Seeking local investors

However, for the Moscow Exchange to deepen its role in financing the Russian economy, the country will need to develop a greater local investor base. The private pension and insurance sector is still at a very nascent stage, with the majority of pension savings accumulated in a fund managed by state development bank Vnesheconombank. This fund is almost entirely invested in government bonds, and returns have routinely underperformed Russian inflation.

Government policy will play an important part in facilitating improvements in the local asset management industry but, at present, the trend could be in the wrong direction. The Russian government passed a law in November 2012 that cut workers’ contributions to the Vnesheconombank pension fund from 6% of salary to 2% – although those saving with private asset managers will continue to pay in 6% of salary.
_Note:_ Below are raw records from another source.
Further reactions:
* Demethylmenaquinol => Menaquinol. Demethylmenaquinol + S-Adenosyl-L-methionine <=> Menaquinol + S-Adenosyl-L-homocysteine (R09736, EC 2.1.1.163). Catalysed by demethylmenaquinone methyltransferase / 2-methoxy-6-polyprenyl-1,4-benzoquinol methylase: CJA_0102, CJA_3643.
* Coproporphyrin III => Fe-coproporphyrin III. Fe-coproporphyrin III + 2 H+ <=> Coproporphyrin III + Fe2+ (R11329, EC 4.99.1.9). Catalysed by protoporphyrin/coproporphyrin ferrochelatase: hemH.
* D-Glucose 1-phosphate => UDP-glucose. UTP + D-Glucose 1-phosphate <=> Diphosphate + UDP-glucose (R00289, EC 2.7.7.9). Catalysed by UTP--glucose-1-phosphate uridylyltransferase: galU (CJA_2116).
* UDP-glucose => UDP-glucuronate. UDP-glucose + H2O + 2 NAD+ <=> UDP-glucuronate + 2 NADH + 2 H+ (R00286, EC 1.1.1.22). Catalysed by UDPglucose 6-dehydrogenase: CJA_3434.
* L-Gulonate => L-Gulono-1,4-lactone. L-Gulono-1,4-lactone + H2O <=> L-Gulonate (R02933, EC 3.1.1.17). Catalysed by gluconolactonase: CJA_0344, gnl (CJA_2000).
* Thiamin monophosphate => Thiamine. Thiamin monophosphate + H2O <=> Thiamine + Orthophosphate (R02135, EC 3.1.3.1). Catalysed by alkaline phosphatase: CJA_1403.
* 8-Amino-7-(carboxyamino)nonanoate => Dethiobiotin. 8-Amino-7-(carboxyamino)nonanoate + ATP <=> Dethiobiotin + ADP + Orthophosphate (R12934, EC 6.3.3.3). Catalysed by dethiobiotin synthetase: bioD.
* Chorismate => 4-Amino-4-deoxychorismate. Chorismate + L-Glutamine <=> 4-Amino-4-deoxychorismate + L-Glutamate (R01716, EC 2.6.1.85). Catalysed by para-aminobenzoate synthetase component I: pabB (CJA_2038).
* 4-Amino-4-deoxychorismate => 4-Aminobenzoate. 4-Amino-4-deoxychorismate <=> 4-Aminobenzoate + Pyruvate (R05553, EC 4.1.3.38). Catalysed by 4-amino-4-deoxychorismate lyase: pabC (CJA_1679).
* Phylloquinone => Phylloquinol. Phylloquinone + NADH + H+ <=> Phylloquinol + NAD+ (R03816, EC 1.6.5.2). Catalysed by NAD(P)H dehydrogenase (quinone): CJA_2284; NAD(P)H dehydrogenase (quinone): CJA_0535.
* Heme => Heme O. Heme + H2O + trans,trans-Farnesyl diphosphate <=> Heme O + Diphosphate (R07411, EC 2.5.1.141). Catalysed by heme o synthase: cyoE (CJA_0873).
* Heme O => Heme A. Heme O + H2O + 2 Acceptor <=> Heme A + 2 Reduced acceptor (R07412, EC 1.17.99.9). Catalysed by heme a synthase: CJA_0872.
* GTP => 7,8-Dihydroneopterin 3'-triphosphate. GTP + H2O <=> 7,8-Dihydroneopterin 3'-triphosphate + Formate (R00424, EC 3.5.4.16). Catalysed by GTP cyclohydrolase IA: folE.
* 4-Methyl-5-(2-phosphooxyethyl)thiazole + 4-Amino-5-hydroxymethyl-2-methylpyrimidine diphosphate => Thiamin monophosphate. 4-Amino-5-hydroxymethyl-2-methylpyrimidine diphosphate + 4-Methyl-5-(2-phosphooxyethyl)thiazole <=> Diphosphate + Thiamin monophosphate (R03223, EC 2.5.1.3). Catalysed by thiamine-phosphate pyrophosphorylase: thiE.
* Menaquinone => Menaquinol. Menaquinone + H+ + NADH <=> Menaquinol + NAD+ (R02964, EC 1.6.5.2). Catalysed by NAD(P)H dehydrogenase (quinone): CJA_2284; NAD(P)H dehydrogenase (quinone): CJA_0535.
* NAD+ => NADP+. ATP + NAD+ <=> ADP + NADP+ (R00104, EC 2.7.1.23). Catalysed by NAD+ kinase: CJA_2174.
* Dihydrofolate <=> Folate. Dihydrofolate + NAD+ <=> Folate + NADH + H+ (R02235, EC 1.5.1.3). Catalysed by dihydrofolate reductase: folA.
* Folate => Tetrahydrofolate. Tetrahydrofolate + 2 NAD+ <=> Folate + 2 NADH + 2 H+ (R00937, EC 1.5.1.3). Catalysed by dihydrofolate reductase: folA.
* Tetrahydrofolate <=> THF-L-glutamate. ATP + Tetrahydrofolate + L-Glutamate <=> ADP + Orthophosphate + THF-L-glutamate (R00942, EC 6.3.2.17). Catalysed by dihydrofolate synthase / folylpolyglutamate synthase: folC.
* Folate => Tetrahydrofolate. Tetrahydrofolate + 2 NADP+ <=> Folate + 2 NADPH + 2 H+ (R00940, EC 1.5.1.3). Catalysed by dihydrofolate reductase: folA.
* Dihydrofolate <=> Folate. Dihydrofolate + NADP+ <=> Folate + NADPH + H+ (R02236, EC 1.5.1.3). Catalysed by dihydrofolate reductase: folA.
* UDP-glucuronate <=> UDP-D-galacturonate (R01385, EC 5.1.3.6). Catalysed by UDP-glucuronate 4-epimerase: CJA_3427.
* 4-Amino-5-hydroxymethyl-2-methylpyrimidine => 4-Amino-2-methyl-5-(phosphooxymethyl)pyrimidine. ATP + 4-Amino-5-hydroxymethyl-2-methylpyrimidine <=> ADP + 4-Amino-2-methyl-5-(phosphooxymethyl)pyrimidine (R03471, EC 2.7.1.49). Catalysed by hydroxymethylpyrimidine/phosphomethylpyrimidine kinase: thiD.
* Enzyme N6-(dihydrolipoyl)lysine <=> Enzyme N6-(lipoyl)lysine. Enzyme N6-(dihydrolipoyl)lysine + NAD+ <=> Enzyme N6-(lipoyl)lysine + NADH + H+ (R07618, EC 1.8.1.4). Catalysed by dihydrolipoyl dehydrogenase: CJA_1507, CJA_3573.
* L-Methionine => S-Adenosyl-L-methionine. Orthophosphate + Diphosphate + S-Adenosyl-L-methionine <=> ATP + L-Methionine + H2O (R00177, EC 2.5.1.6). Catalysed by S-adenosylmethionine synthetase: metK (CJA_0207).
* Cob(I)alamin => Cobamide coenzyme. ATP + Cob(I)alamin <=> Triphosphate + Cobamide coenzyme (R01492, EC 2.5.1.17). Catalysed by cob(I)alamin adenosyltransferase: cobO.
* Biopterin => Tetrahydrobiopterin. Tetrahydrobiopterin + 2 NADP+ <=> Biopterin + 2 NADPH + 2 H+ (R01812, EC 1.5.1.33). Catalysed by pteridine reductase: CJA_0772.
* L-Cysteine => [Enzyme]-S-sulfanylcysteine. [Enzyme]-cysteine + L-Cysteine <=> [Enzyme]-S-sulfanylcysteine + L-Alanine (R07460, EC 2.8.1.7). Catalysed by cysteine desulfurase: CJA_1466.
* Biopterin => 7,8-Dihydrobiopterin. 7,8-Dihydrobiopterin + NADP+ <=> Biopterin + NADPH + H+ (R12644, EC 1.5.1.33). Catalysed by pteridine reductase: CJA_0772.
* 7,8-Dihydrobiopterin => Tetrahydrobiopterin. Tetrahydrobiopterin + NADP+ <=> 7,8-Dihydrobiopterin + NADPH + H+ (R11765, EC 1.5.1.3, 1.5.1.33). Catalysed by dihydrofolate reductase: folA; pteridine reductase: CJA_0772.
* THF-polyglutamate <=> THF-polyglutamate. ATP + THF-polyglutamate(n) + L-Glutamate <=> ADP + Orthophosphate + THF-polyglutamate(n+1) (R04241, EC 6.3.2.17). Catalysed by dihydrofolate synthase / folylpolyglutamate synthase: folC.

This pathway is Biosynthesis of cofactors - Cellvibrio japonicus.
KEGG pathway cja01240

Modules complete in this genome:
* Tetrahydrofolate biosynthesis, GTP => THF (M00126)
* Adenine ribonucleotide biosynthesis, IMP => ADP,ATP (M00049)
* Pyrimidine ribonucleotide biosynthesis, UMP => UDP/UTP,CDP/CTP (M00052)
* NAD biosynthesis, aspartate => quinolinate => NAD (M00115)
* Glutathione biosynthesis, glutamate => glutathione (M00118)
* Coenzyme A biosynthesis, pantothenate => CoA (M00120)
* Heme biosynthesis, plants and bacteria, glutamate => heme (M00121)
* Cobalamin biosynthesis, cobyrinate a,c-diamide => cobalamin (M00122)
* Biotin biosynthesis, pimeloyl-ACP/CoA => biotin (M00123)
* Siroheme biosynthesis, glutamyl-tRNA => siroheme (M00846)
* Lipoic acid biosynthesis, plants and bacteria, octanoyl-ACP => dihydrolipoyl-E2/H (M00881)
* Molybdenum cofactor biosynthesis, GTP => molybdenum cofactor (M00880)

The limited nature of the local asset management industry is evident from the breakdown of participants in the primary listing market. According to bookrunners, more than 90% of orders on the MegaFon IPO came from investors based outside Russia, which is normal for Russian IPOs. This increases the correlation of the Russian market to foreign sentiment on issues unrelated to Russia, such as the eurozone crisis or US fiscal policy debates.

Even when international risk appetite is strong enough to support blue-chip IPOs, the lack of local investors could pose a problem for listing second-tier companies. There is a 25% limit on the proportion of a company’s stock that can be packaged into GDRs. For a smaller company, this would mean a very small allocation outside Moscow, which could be very illiquid, deterring foreign investors. One alternative is to place the entire listing directly on an exchange such as London’s mid- and small-cap market AIM. But this might make it more difficult to attract investors with Russian market expertise.

“A listing on AIM would not be part of the MSCI Russia Index, since it is not a local market listing. That means captive Russian benchmark investors are lost, but it might suit, for instance, smaller mining stocks that are the focus of resources index investors instead,” says Mr Conroy.

Russia’s top listed companies are global players with worldwide name recognition that can choose where and from whom to raise equity. The progress of the Moscow Exchange toward international best practice may enable such blue-chips to launch Moscow-only offerings. But second-tier companies may still remain in limbo between a foreign investor base that lacks information and a domestic investor base that lacks depth.